One day they saw a sign outside the Teatro La Fundación, the main theater in the city, offering acting classes for children and adults. At first his mother thought to enroll him because she couldn't pay for both, but as there was no room, she ended up studying herself, taking him again with her as she had no one to leave him with.
“Rafael Monte, the director of that theater group at the time, says that I would stand from the seats and do everything that the others did without anyone paying much attention, until one day they looked at me and invited me to the stage to take the class with them.”
“That’s when I realized for the first time that what I was doing was something that had respect, and that it was not just something from the street or something where I only made people laugh or amuse them, but that there was an instrument of voice, of movement, there were books, methods, and that these actors in Salta took it very seriously. I didn’t know, I was 8 years old at the time and for the first time I said ‘wow’.”

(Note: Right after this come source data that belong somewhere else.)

GPX4, NSUN5P1, MCRIP2, MARCHF2, LINC02901, HTR7, CLCNKB, ZDHHC24, TRAPPC2L, SYT17, CEND1, PARD6A, CFAP68, ONECUT1, THAP4, LOC554207, DNAJC4, LRATD1, MRGPRD, NUDT14, CIB2, GPR156, CEACAM20, C8G, CSAG4,
TNFSF12, ATXN3, TNNC1, HAGHL, NDUFA13, C1orf122, CABLES2, PDK3, COMMD9, REG4, COX5A, ITGA3, AKAP19, LYNX1, LOC389834, ADARB2, AGBL5, EPS8L2, GLIS2, ZSCAN1, ENHO, NTAN1, CMTM1, LOC100129434, TUSC2,
VAMP2, INAFM1, ALDOA, MZT2B, KCTD17, JAZF1, MRPL12, KRT19, FAR2P1, MICOS13, LIN7B, LHFPL3, LOC644662, GPR162, NDUFB7, RABAC1, COX6B1, OR5F1, TSPAN17, MIGA2, FASTK, MSTO1, NOG, MUC3A, LOC494141,
HMOX2, SPATA20, PLEKHJ1, MRPS24, RPS6KA4, GAMT, DRP2, PNOC, TRPT1, VGF, CARD19, KCNQ2, SMCO2, MRPL15, DHRS13, ANKS3, MAPK10, FHIP1A, ATP5MF, RFPL3, HSPBP1, CRIP3, VPREB3, EMC9, RESP18,
HES7, SLC27A5, TTC9B, HTR7P1, TIRAP, ABCG5, TDRD12, SLC34A2, GAL3ST1, CSDC2, TLE2, NECAB3, SDCBP2, PPARGC1A, LUZP2, DGCR6L, ATP10B, ARHGDIG, COX8A, IRAG1-AS1, PLCH1, GOT1, CRYBB3, NDUFAF4, UQCR11,
NDUFS8, SHROOM2, JMJD1C-AS1, NOXA1, LCE6A, ATP5MC1, CDH8, TAMM41, ISOC2, PSMB10, RITA1, SHC2, TRIM50, PPP1R11, LKAAEAR1, N4BP3, SERHL2, SEMG2, MRPL2, MYL3, PLA2G15, PSORS1C2, B4GALT2, EVL, TMEM191B,
VPS9D1, RFPL1, DUSP15, OLFM3, KRT17, MIR22HG, OVGP1, AOC4P, URAD, DPH3, NICOL1, LRRC41, LAMTOR2, ASTE1, STAR, TPI1P2, ODAPH, HABP2, MRPS25, ZNF787, TRIM60, LMNTD2, SMARCD3, HCN4, NQO2,
WFDC1, SSTR4, COMTD1, SEC14L2, GAD2, PYY2, CISD3, RAP1GAP, SNPH, COX5B, RBM33, KLK4, COX6A1, SLC25A39, FAM219A, PGLYRP2, GADD45GIP1, SPIN2A, MGST3, FDX2, OTOS, ZNF593, GNAT2, ORAI2, BTBD16,
ZNF846, PWWP2B, TACO1, OPRL1, DYNLT2, SLC25A51, LOC729722, TTC39A, CPA5, KCNK4, OR1F2P, NUDT22, ALDH1B1, HLA-DRB1, BAALC, TRIM35, MAGEC2, C9orf50, CDH10, SEC61A2, CD1B, ZNF771, DEF8, FBXL9P, RELL2,
INTS15, MTRF1L, TPI1, TONSL, TMEM266, PAM16, IFNL2, KRT28, PRXL2B, POMC, YJEFN3, RARG, ASB15, CHCHD5, GPRC5D, HSD11B1L, CLEC2L, GNG3, RBAKDN, ST3GAL3, PARP6, VWC2L, REX1BD, SPMIP5, RASL10B,
ZNF774, PFKP, TMEM53, BMP8B, IYD, CHCHD6, ELOB, MET, WFDC2, YBX2, LBX1, ABLIM2, FTH1, SNX21, GSTT2, OR10A2, GNRH2, MRPL21, METTL26, SFTA3, HCP5B, CA9, LAMTOR4, NCKIPSD, PYGL,
NKX6-1, POFUT1, NDUFS7, EIF3J-DT, PRB4, AQP7, MID2, DGCR6, SLC25A51P1, SLC32A1, MFSD12, CIMIP7, MLXIPL, DGCR5, IL38, TMEM175, OPA3, KCNAB2, JAK3, PUSL1, GAS8-AS1, STK32A, LOC100129935, ALPP, DPH3P1,
RAB3IP, BMP15, TLE5, SHARPIN, KRTAP5-4, SLC34A3, RNF207, CXorf58, ANKRD13A, BRICD5, SNX20, SCN3B, LIN37, C3orf85, FBXO16, CATSPERZ, CFHR5, SLC22A10, FTMT, CYP46A1, LRRN1, PHPT1, ZNF579, DYRK4, HLA-DRB4,
RTN4RL1, VSIR, CACNG8, MYL6B, RASL11A, OR2B11, IRGC, PP14571, KCNH6, LMO7DN, FER1L4, SLAMF1, UBL4B, OGDHL, SMIM29, ADGRD1, EPDR1, GFER, CCDC70, MIA, NKX2-8, NDUFA8, LRRC36, UBE2F, ERN2,
UBE2MP1, ALCAM, KIZ, GJD3, HLA-DRB5, PCNX3, LRRC28, GABRA1, COMMD5, KRTAP6-1, CTIF, CABP5, RABGGTA, LOC439951, SLC50A1, OR5AP2, MRPL34, DLX3, PRADC1, OLA1, IFITM5, COX10, NPM2, LHX1, NR5A2,
GRM7, KLK13, NKX2-3, NF1, CD300LB, MYOG, WFDC10B, NRSN2, ATOX1, ADARB2-AS1, CYP11B1, LOC401480, JDP2, SRRM3, LOC400553, OR51Q1, CMC2, LOC729164, ZNF114, NKX2-2, FAM86JP, CRTC1, DHRS11, CBLN2, CIBAR1P2,
THEM4, C11orf24, TRNP1, AVPR2, SAMD11, MRPS11, PLPP7, LOC113230, SHISA4, PDXK, BCO2, FNDC10, DLST, XAGE2, FNDC11, NKX6-2, PCDH17, DRD2, SSTR3, NANOS3, TEX56P, HLCS, IRF8, GPX1, TMEM147,
RWDD2B, ASIC3, SHD, TMEM229B, PGAM1P5, TSLIG1, UQCC2, ACO2, HBQ1, DMD, ITIH3, SFRP5, MRPL52, MXRA7, USP17L25, EVC, GRIN2D, NDUFB8, LIMK1, UQCRHL, ANKRD30BP2, REEP6, LGR6, NLRP4, CIDECP1,
PMEPA1, PTGER1, DUOXA1, TMEM191C, LRRC24, COL27A1, SPRING1, SLC6A17, DICER1-AS1, AJAP1, UQCC1, LRRC37A3, TBX5, KCTD21, XCR1, RHOF, CFAP410, LOC100129455, NUDT16L1, COX7B, SMTNL1, IL18RAP, SULT1A3, TPTE, POLR2I,
OR6B3, TMEM160, GCHFR, ARTN, EFNB3, MINAR2, SHISAL2A, MGC15885, LGALS13, FTH1P20, TIMCC, USP35, CD8B, LDHD, LOC730098, CRYGN, SCNM1, DES, ALPG, ATP5MK, OR10H2, CDHR2, ATP5ME, LOC389607, MPP7,
CLTB, NAA38, NT5C3B, PRKAG2, DELEC1, GABRB2, PPP1R1A, ZNF319, ERAS, CISD1, PTMS, SH3PXD2B, PSMD12, SLC13A5, FAAP100, GK, TRIM62, MYBPC2, RAB15, KCNG4, CLEC4M, AQP7P1, CKMT1A, SPDYE3, LOC100289143,
CALM3, IL17RE, BAD, HCFC1R1, BORCS8, GPR142, CLUH, FARP1, WDR87, NOP10, TMCO6, CHCHD10, SYN1, RNF144B, SH3BGRL3, MME, TMEM191A, VAMP1, PNKD, PROC, TBC1D29P, ANTKMT, OR5L2, ATP5PD, ZNF580,
POLR2L, CIROZ, CD79A, AMBP, ZNF710, SMIM12, OR10H4, MAP3K11, OR2T6, ANKS1A, TNFRSF17, GJB3, NMB, ENO1, SMCR5, UQCRH, MAGEB18, IGF1, AQP2, RNF181, DPYS, MYG1, CIDEC, PLA2G5, TMUB1,
GPR78, ZFR2, GPR157, FGF7P3, ETNK2, GLRX2, NLRP9, GNG7, MRPL28, BBLN, EIF4E1B, MIR7-3HG, GPX1P1, POU6F2, MMP17, ADGRA1, MRPL35, STARD6, TAS2R41, NBEAL2, CCL16, HTR3C, SCO2, PTH1R, PAK6,
SEC16B, IHH, ATP5F1D, LOC100128775, ZNF470, INS, F2RL2, BDH1, DTNBP1, RHBDD3, SLC25A52, BOLA3, LINC00319, HCST, DMWD, MKKS, SMAD7, CACNB3, OR2T12, POLD4, IL10RA, IL17D, HMX3, GBA2, HYOU1,
PFDN6, NLGN4X, CYC1, UBE2M, PDIA2, RAMP2, PANK3, MOSPD3, ERCC2, NXNL1, ADAMDEC1, VSTM5, UQCC5, TEDC2, SLC25A22, GDPGP1, PVT1, UNC119, UBE2D4, LOC388955, ABHD11, KRTAP5-1, NDUFB1, BCAM, KRT81,
TRMU, SLC25A10, MYPOP, LY6G5C, VTI1B, PHLDA2, RSPH14, KCNC4, KRTAP19-8, TNXB, FSTL3, LRRC73, NPHS2, LZTS3, NDUFB10, MEA1, KLHL13, COMMD1, PFKFB4, EDARADD, TRPC2, MROH1, LCE1E, RNLS, TMEM52,
HTR1E, PODNL1, PDE4A, FITM1, TMEM151B, SMIM10L2B, OR7G3, MRPL27, ZFPM1, NENF, CYP2S1, HLA-DRB3, TMEM38A, ZNRF4, ZNF707, LOC100128239, MROH3P, P2RX3, RANGRF, RASAL2, UQCRC2, TMOD4, ABCG4, PRB1, LAMB3,
RTN3, TP73, UBXN6, LCE1C, TM7SF2, B3GAT1-DT, GOLT1A, NDUFB2, ALKBH6, ATP6V1F, IZUMO1, BCAR4, LOC440434, ACOT7, AKR1B10P1, RNASE13, PRKAR2A, CDIPTOSP, HDAC11, LOC100287852, TBXT, FGF7, NXF3, PAXX, SLC33A2,
ZDHHC8BP, CSAG3, SYNE4, CCNY, C8orf74, SLC7A8, HIC2, TNNT1, MT1E, FAAP20, FAM219B, MAP1LC3A, OTUD6A, LIN7A, DEFA4, KRTAP2-4, LMOD1, MSMP, TRAPPC14, HNF1A-AS1, MAOB, OR2H2, TMEM141, ENDOV, MT1H,
GDF7, SCGB1C1, AK8, FAM86B3P, SNHG20, ADAP1, UNKL, FBXO27, TRAPPC5, ZBTB8OSP1, LOC100132062, WDTC1, TPTE2P3, C11ORF48, TRPV2, LIME1, SLC67A1, ZNF876P, LTBR, SNX18, MRPS15, CYB5R3, TRIML2, SIK3, NME2,
ALDH4A1, EXOC3L2, TAFA5, NT5DC2, PTP4A2, URM1, RILPL1, ASPHD2, FTHL17, DCAKD, MRPS12, DCAF12L2, GPR153, GJB7, ARL2, PPP1R15A, PADI4, ACOT8, PCDH11Y, HGC6.3, PPM1N, ASB12, NBL1, KGD4, ZNF385D,
FABP6, GALNTL5, LOC100130264, NRN1L, TAOK2, NMUR1, C20orf203, CCDC92, RPS6KA6, ZBTB7B, ZC2HC1C, OR10K1, ABHD17AP4, SDS, FAM229B, FAM43B, SLC27A4, OR4D9, CASKIN1, GPR37L1, NPW, FAM110C, DNLZ, NME2P1, TMEM277P,
SDHAF4, GIPC3, GPX2, OR2W5, CR2, KIAA1143, RTBDN, TP53TG1, LCE3E, MRGPRX1, LRTOMT, FZD9, TBC1D20, GPR3, CCL21, SPRYD7, EPCIP, ATP5PB, VSTM1, RPS19BP1, DUSP8P1, TMEM134, FANCE, SLC41A2, MT1M,
FAM167B, NDUFV3, B9D1, WDR44, HSD17B2, TSR3, RAC3, FAM135B, SPINT3, ZNF556, MRPL36, GREB1, CYCS, APEH, THAP8, SNX24, KCNQ1, POLR2F, TMEM132A, CPS1, DEXI, LINC00839, TESK1, CAPRIN2, FAM215A,
PCBD1, FAM120A2P, ALG1, FLVCR1-DT, PLAAT1, RAPSN, LMBR1, GEMIN7, LOC390760, SYT3, ARRDC1-AS1, MFRP, FBXW5, OR4D2, TSACC, CTXN3, SLC9A7, PADI2, CLEC11A, LAGE3P1, LENEP, DPCD, CT45A6, RIMS3, AIFM2,
ZNF575, CFAP97D1, ULK4P3, CT47A11, SNAI3-AS1, ZNF630, POLR2A, EPHA8, SEC14L5, FMO2, PKP3, TCL6, PRPH2, KLRB1, SEMA7A, NAT14, CD4, NDUFB9, OR13A1, MSL1, WASH3P, SLC35A4, ARHGEF38, MAPK3, CHN1,
CEP170P1, DGKA, SNORC, TNFRSF9, SLC25A13, REG1A, ONECUT3, LYPD6B, DUSP18, SHC1, SLC7A4, SH2D2A, GPS2, CHRNA4, MATK, MGAT5, NDUFA3, ENTPD7, YWHAH-AS1, SPPL2B, DDIT3, GRIN2A, GLTP, GJA10, LINC02693,
RASGRP2, PRR29, HLA-DPB2, IL17A, ADM2, EHD1, RNPC3, OLIG2, MPC1, MT3, TRIM49, NBAS, KRT38, LINGO4, TMEM114, OR5B21, KRT27, MAB21L3, H1-7, UGP2, ABCA8, SRSF12, RIMS4, HPGD, ARHGEF15,
GOT2, KLB, SNHG11, IZUMO4, PDE4C, DNAJB2, RHOXF1, TUBG1, GJA5, CLCN5, SLC5A6, RCAN2, LRRIQ3, HRAS, MIR600HG, FTCD, MRPL55, FLYWCH2, GRM8, MECR, UCN3, GUK1, SFMBT2, PDGFB, NOL6,
NCMAP, POLR2J2, GSTT1, ADAM8, STK16, SRA1, PFKFB1, CREB3L1, ATP5PO, GRK4, PIN1, ZBTB7C-AS2, CHST13, TLCD1, LETM2, LINC02897, PARP3, CD6, FOXL1, UROS, ISX, LOC124685, HACL2, FBXL19, NDUFA12,
CCR10, OXNAD1, CASR, ARC, PLXDC1, MED8, PHETA2, SLC25A26, CDC42EP5, CCDC78, BMS1P12, SLC29A4, OXT, PGAP6, GSG1L, CSMD3, RGS11, INPP5J, C1orf50, TIMM17B, TMEM61, MMP9, TRIM51EP, ZMAT5, CST5,
MAP1LC3BP1, OCEL1, PPIP5K2, MRPL46, UNQ6494, DUX4L3, CFAP119, CDK16, DHH, CDKN2A, BAIAP2L2, DSC1, KANK3, USP26, SDK2, ABHD17AP3, GRK6, PCDHA13, GPI, PIP4P2, ZNF576, ATP8B3, ANK3, TMSB4Y, RPL23AP64,
C17orf67, FBXL15, ASB4, TMEM217, TBC1D3P5, OR2H1, TIMP4, C5orf52, CCNI, SLC28A3, HMHB1, CHLSN, JOSD2, DACT3, CORO6, IGFALS, GPA33, TAL2, REXO1, TSPAN4, OR9G9, DIRAS1, CHCHD4, PRKRIP1, EPHA10,
MTSS2, COA7, TMC7, TRAF1, OR6Y1, RHPN1, USP27X-DT, SPINK7, LRG1, OSBPL1A, CBY3, MAGEA1, PRSS42P, LOC339059, PIP5KL1, TBXA2R, GTSF1, LY6G6F, LURAP1L, MVP, SHISA7, RAB1B, MSANTD1, LHPP, PDE1B,
ZDHHC16, LPCAT2, PTRH1, SNCG, KRTAP10-12, IRX3, PRRT4, CARD18, CCDC196, ZNF157, CATSPER2P1, TRIM64EP, FBXW9, KIF6, LARGE2, KIR2DS4, NKRF, P4HA3, HSPC081, NXPE2, LOC729973, YKT6, TEX44, COLEC10, COX7A2,
IFNL3, TSSK3, LOC728470, ABCA6, WASH2P, SLC6A8, CCN4, RGPD4-DT, TOLLIP, WDR37, ECE2, ZBED10P, SLC67A1-AS, LINC00608, TRIM47, WFDC3, LOC150519, PTP4A3, CPNE7, CPAMD8, PIK3C2G, PNMA5, UNC5B-AS1, WFDC12, IL36G,
CDK3, TIMM23, DCTD, SOD2, ADAMTSL2, ONECUT2, CRB3, KCNV2, DDX11L5, LINC02076, PLEKHA5, PPDPF, FOLR3, OR7G2, SF3A2, EEF2KMT, OLFM2, BEAN1, ZPLD1, PRDM11, ZNF735, JADE2, BCL3, MMD2, LAG3,
C5orf58, CACNG2, ETV4, FOXD2, LINC01559, HYLS1, OR10J5, GUCA1A, TFCP2L1, NKX2-5, DISP2, ANKRD54, DEAF1, NDUFB11, FOXR1, ESM1, FAM241B, SLC25A47, RPL31P11, STEAP1B, MAGEB1, VAT1, MUC4, LSM7, TPPP2,
CDC50B, ZBTB47, LGALS16, LOC148430, OR2A14, IFNA1, STRA13, FERD3L, PARP10, RPUSD1, OPN1MW, PIERCE2, PPP2R2C, ASPG, UPK2, SIPA1L3, WNT9B, STK11IP, C6orf136, NOS3, PTS, CETN4P, RNASE2CP, KIF17, SCGB1A1,
TMEM273, HGSNAT, LFNG, DOCK3, EGFLAM, AADACL4, ZNF496, PLB1, RTN4R, CYP51A1, PIGC, MTMR2, STARD10, PPP1R16B, CPT1B, RNF10, FAM86DP, TLR5, OAZ3, SPMIP6, LCE4A, POLR1HASP, CRLF2, CT45A1, SERPINF2,
ADIPOQ, FTL, SLC26A11, FGF21, LY6S-AS1, SHANK2-AS3, LYZL1, SYDE2, LOC554206, SSC4D, KRT15, RND2, RAB6B, TNP2, MSMB, LOC645752, MYO7A, MT1A, DLAT, COXFA4, PRELID1P1, SMAP1, COX7A1, TXNDC17, UMOD,
FCRL5, TRMT1, HMGCS2, ISM2, SYCE1L, MYO19, MBD3L3, NDUFA2, LINC01126, MYOZ1, NCS1, VASP, FKBP11, ABCC3, GPR45, STRN3, GNMT, PRR4, SLC12A9, MEG3, HYAL3, TFR2, SMR3A, C5orf47, KHDC1L,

At 14 they moved to North Carolina, where a Spanish-speaking senior at his high school encouraged him to audition for the drama club play even though he was a freshman and did not speak any English. She translated for him.
The director — with whom he keeps in touch with and even went to see “Clyde’s” recently — was so impressed with him that she gave him the role of the king, adapting it to be mute so Salazar's dialogue could be interpreted with sign language.
“At the end the entire audience applauded. It was a blast! The local paper came to write about this boy who doesn’t speak English and is the king of the play,” he laughs.
When the time to consider going to college arrived, Salazar, who back then didn't have the required documents to live in the US, said that this situation would not allow him to apply for a scholarship. So he followed the advice of the drama club director and, at 18, he moved to New York to study acting at the HB Studio.
Here he played music on the Subway and made flower arrangements and other jobs until at 20, with his immigration status solved, he landed a role in an episode of “Law & Order.”
"'Law and Order' was something out of this world. I remember that I went to audition and they said, 'Very well, we want you to come back this afternoon, but can you have more accent? I called my mother on the phone and made her speak English for about an hour before returning.”
Today Salazar's credits include Broadway’s “Sweat,” also by Nottage, as well as “Richard II,” “Mobile Unit’s The Tempest,” “Oedipus El Rey” and “My Mañana Comes” off-Broadway. He has appeared on TV shows including “Daredevil” and “The Blacklist,” and the movies “The Imperialists Are Still Alive” and “See Girl Run.”
On “Clyde’s,” he plans to stay until the closing day of Jan. 16. The production hasn’t had to cancel any performances due to the pandemic and continues to perform on the planned schedule.